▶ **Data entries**
-------
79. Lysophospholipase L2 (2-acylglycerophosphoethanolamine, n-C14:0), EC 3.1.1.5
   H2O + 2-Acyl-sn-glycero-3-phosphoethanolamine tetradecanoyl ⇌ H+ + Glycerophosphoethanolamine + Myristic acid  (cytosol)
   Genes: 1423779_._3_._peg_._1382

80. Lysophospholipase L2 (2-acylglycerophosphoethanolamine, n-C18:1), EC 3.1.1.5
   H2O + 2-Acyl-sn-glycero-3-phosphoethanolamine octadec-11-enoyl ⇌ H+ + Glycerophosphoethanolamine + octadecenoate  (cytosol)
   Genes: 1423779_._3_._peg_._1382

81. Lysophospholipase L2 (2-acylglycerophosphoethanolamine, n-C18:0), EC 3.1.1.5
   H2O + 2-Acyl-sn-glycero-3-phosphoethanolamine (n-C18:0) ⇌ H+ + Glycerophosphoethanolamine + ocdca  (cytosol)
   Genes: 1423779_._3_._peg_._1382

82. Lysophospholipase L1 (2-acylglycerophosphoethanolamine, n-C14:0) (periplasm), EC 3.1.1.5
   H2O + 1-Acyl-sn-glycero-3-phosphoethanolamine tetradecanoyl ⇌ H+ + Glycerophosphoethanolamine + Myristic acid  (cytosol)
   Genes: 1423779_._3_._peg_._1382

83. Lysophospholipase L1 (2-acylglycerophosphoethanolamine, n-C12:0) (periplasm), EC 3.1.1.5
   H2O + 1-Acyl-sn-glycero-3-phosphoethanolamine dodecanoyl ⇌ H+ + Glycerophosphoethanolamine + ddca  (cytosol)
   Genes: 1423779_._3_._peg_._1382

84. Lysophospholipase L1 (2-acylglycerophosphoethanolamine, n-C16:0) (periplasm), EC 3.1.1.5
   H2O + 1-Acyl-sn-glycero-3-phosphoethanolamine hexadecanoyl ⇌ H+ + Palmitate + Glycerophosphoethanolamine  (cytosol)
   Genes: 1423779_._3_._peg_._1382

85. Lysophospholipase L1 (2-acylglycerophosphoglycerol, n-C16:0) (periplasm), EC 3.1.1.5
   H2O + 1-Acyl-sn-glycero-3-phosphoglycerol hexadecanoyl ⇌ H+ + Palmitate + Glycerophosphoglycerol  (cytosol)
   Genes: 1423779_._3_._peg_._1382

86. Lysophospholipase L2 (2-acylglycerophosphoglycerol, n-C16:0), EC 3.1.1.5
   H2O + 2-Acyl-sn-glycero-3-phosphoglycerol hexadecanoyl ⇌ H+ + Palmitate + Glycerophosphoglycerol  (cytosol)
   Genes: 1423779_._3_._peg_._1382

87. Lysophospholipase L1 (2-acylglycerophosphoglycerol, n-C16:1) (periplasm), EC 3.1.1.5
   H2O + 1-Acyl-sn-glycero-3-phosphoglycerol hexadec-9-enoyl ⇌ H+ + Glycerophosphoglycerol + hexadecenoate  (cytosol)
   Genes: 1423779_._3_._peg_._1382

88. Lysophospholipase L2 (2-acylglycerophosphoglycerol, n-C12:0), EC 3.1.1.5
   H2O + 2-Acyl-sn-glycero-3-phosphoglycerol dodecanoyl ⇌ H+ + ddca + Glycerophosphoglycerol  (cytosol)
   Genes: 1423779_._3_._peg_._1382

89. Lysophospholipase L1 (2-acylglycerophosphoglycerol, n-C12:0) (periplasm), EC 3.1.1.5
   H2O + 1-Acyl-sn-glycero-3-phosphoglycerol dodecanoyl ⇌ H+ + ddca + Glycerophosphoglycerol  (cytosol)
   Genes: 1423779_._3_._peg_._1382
-------
▶ **Required action**
This exercise requires the lines of the entries containing the string "hexadecanoyl".

▶ **Result of this exercise**
   H2O + 1-Acyl-sn-glycero-3-phosphoethanolamine hexadecanoyl ⇌ H+ + Palmitate + Glycerophosphoethanolamine  (cytosol)
   H2O + 1-Acyl-sn-glycero-3-phosphoglycerol hexadecanoyl ⇌ H+ + Palmitate + Glycerophosphoglycerol  (cytosol)
   H2O + 2-Acyl-sn-glycero-3-phosphoglycerol hexadecanoyl ⇌ H+ + Palmitate + Glycerophosphoglycerol  (cytosol)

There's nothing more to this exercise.